• [INSTRUCTIONS TO FOLLOW]
Repeat exactly the lines from the one containing "- CYP2C19 (cytochrome" through the last line of the records below, both included, and nothing else.

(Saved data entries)
┌────────
Organism: Homo sapiens
Source: DSigDB
Evidence: PubChem bioassay activity

Targets (5):
- CYP1A2 (cytochrome P450 family 1 subfamily A member 2)
- CYP2C19 (cytochrome P450 family 2 subfamily C member 19): Potency 10.0 uM
- KCNK3 (potassium two pore domain channel subfamily K member 3)
- TDP1 (tyrosyl-DNA phosphodiesterase 1): Potency 13.3359 uM; Potency 26.6086 uM
- TSHR (thyroid stimulating hormone receptor): Potency 12.5893 uM

Compound: JWH-015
└────────
• [EXERCISE SOLUTION]
- CYP2C19 (cytochrome P450 family 2 subfamily C member 19): Potency 10.0 uM
- KCNK3 (potassium two pore domain channel subfamily K member 3)
- TDP1 (tyrosyl-DNA phosphodiesterase 1): Potency 13.3359 uM; Potency 26.6086 uM
- TSHR (thyroid stimulating hormone receptor): Potency 12.5893 uM

Compound: JWH-015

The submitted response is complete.